Laptops, as I said in the previous section, will be allowed, but any social networking removed. Who needs to meet people who have nothing better to do than display their dirty laundry and pester folk. Sad bastards if you ask me. You have a scrapbook and a photo album… like it or lump it. If you want to brag about how many friends you’ve got, do so by all means, but only when somebody tries to hit you with a sock of marbles. (probably another pissed off lottery winner. Please read on).
Public transport: Public transport will be available for thruppence to go anywhere, including Bangor. Trains will be fuelled by more horseshit, as will buses, encouraging better hygiene amongst passengers who will blame the smell on the person opposite.
Pushbikes will be available to anybody who tries to avoid them. Mobility wheelchairs will be sold only to infirm elderly people and not fat twats too lazy to walk to the Spar to get a lottery ticket.
Lottery winners will be paid in marbles, as money will no longer be. Marbles can be swapped for anything and make great entertainment for all the family.

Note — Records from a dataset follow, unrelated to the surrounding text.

Valine, leucine and isoleucine degradation in unclassified Bacteroides (metagenomic species pangenome msp_0235)
Subsystem of Gut microbiome atlas model msp_0235, a genome-scale metabolic model of unclassified Bacteroides (metagenomic species pangenome msp_0235). It holds 15 reactions.
The model file names no subsystems; reactions are grouped by the subsystem or pathway that their identifiers have in BiGG, VMH, KEGG or MetaCyc.

reaction | equation | compartment | EC | gene rule | PMID
(R)-2-Methyl-3-oxopropanoyl-CoA CoA-carbonylmutase | L-methylmalonyl-CoA <-> Succinyl-CoA | cytosol | 5.4.99.2 | - | -
L-Leucine:2-oxoglutarate aminotransferase | 2-Oxoglutarate + L-Leucine <-> L-Glutamate + 4MOP | cytosol | 2.6.1.42, 2.6.1.6, 2.6.1.67 | - | -
L-Valine:2-oxoglutarate aminotransferase | 2-Oxoglutarate + L-Valine <-> L-Glutamate + 3-Methyl-2-oxobutanoate | cytosol | 2.6.1.42, 2.6.1.6 | - | -
L-Isoleucine:2-oxoglutarate aminotransferase | 2-Oxoglutarate + L-Isoleucine <-> L-Glutamate + 3MOP | cytosol | 2.6.1.42 | - | -
rxn07434 | TPP + H+ + 3MOP -> CO2 + 2-Methyl-1-hydroxybutyl-TPP | cytosol | 1.2.4.4 | - | -
rxn07435 | Lipoamide + 2-Methyl-1-hydroxybutyl-TPP -> TPP + S-(2-Methylbutanoyl)-dihydrolipoamide-E | cytosol | 1.2.4.4 | - | -
rxn07430 | TPP + H+ + 3-Methyl-2-oxobutanoate -> CO2 + 2-Methyl-1-hydroxypropyl-TPP | cytosol | 1.2.4.4 | - | -
rxn07431 | Lipoamide + 2-Methyl-1-hydroxypropyl-TPP -> TPP + S-(2-Methylpropionyl)-dihydrolipoamide | cytosol | 1.2.4.4 | - | -
rxn07432 | TPP + H+ + 4MOP -> CO2 + 3-Methyl-1-hydroxybutyl-TPP | cytosol | 1.2.4.4 | - | -
rxn07433 | Lipoamide + 3-Methyl-1-hydroxybutyl-TPP -> TPP + S-(3-Methylbutanoyl)-dihydrolipoamide-E | cytosol | 1.2.4.4 | - | -
Propanoyl-CoA:carbon-dioxide ligase (ADP-forming) | ATP + Propionyl-CoA + H2CO3 -> ADP + Phosphate + H+ + D-methylmalonyl-CoA | cytosol | 6.4.1.3 | - | -
(R)-2-Methyl-3-oxopropanoyl-CoA 2-epimerase | L-methylmalonyl-CoA <-> D-methylmalonyl-CoA | cytosol | 5.1.99.1 | - | -
(S)-Methylmalonate semialdehyde:NAD+ oxidoreductase | H2O + NAD + 3-Oxo-2-methylpropanoate -> NADH + 2 H+ + Methylmalonate | cytosol | 1.2.1.3 | - | -
3-Methylbutanoyl-CoA:(acceptor) 2,3-oxidoreductase | FADH2 + Dimethylacryloyl-CoA -> FAD + Isovaleryl-CoA | cytosol | 1.3.99.3, 1.3.99.10 | - | -
3-Methylcrotonoyl-CoA:carbon-dioxide ligase (ADP-forming) | ATP + H2CO3 + Dimethylacryloyl-CoA <-> ADP + Phosphate + H+ + 3-Methylglutaconyl-CoA | cytosol | 6.4.1.4 | - | -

Defence: All war will stop.. do you hear me? Soldiers who insist on wanting to go to war won’t be able to. Their camouflage trousers will be confiscated and hidden in the woods unseen, because they are camouflaged. So they don’t try to use a M16 it will have cork in the barrel. Instead, soldiers will be employed to run the emergency services, as the present system only seems to encourage hoaxers.
Health: As with prisoners in Section One, people who bring swine flu into the country or any other diseases once again (and don’t feel sorry for them) will be put on big feck-off hospital ships and left in the Antarctic, this time to try and get better. Germs don’t like the cold and even if you had vague flu-like symptoms and diaorrhea you would probably be too cold to give two shits.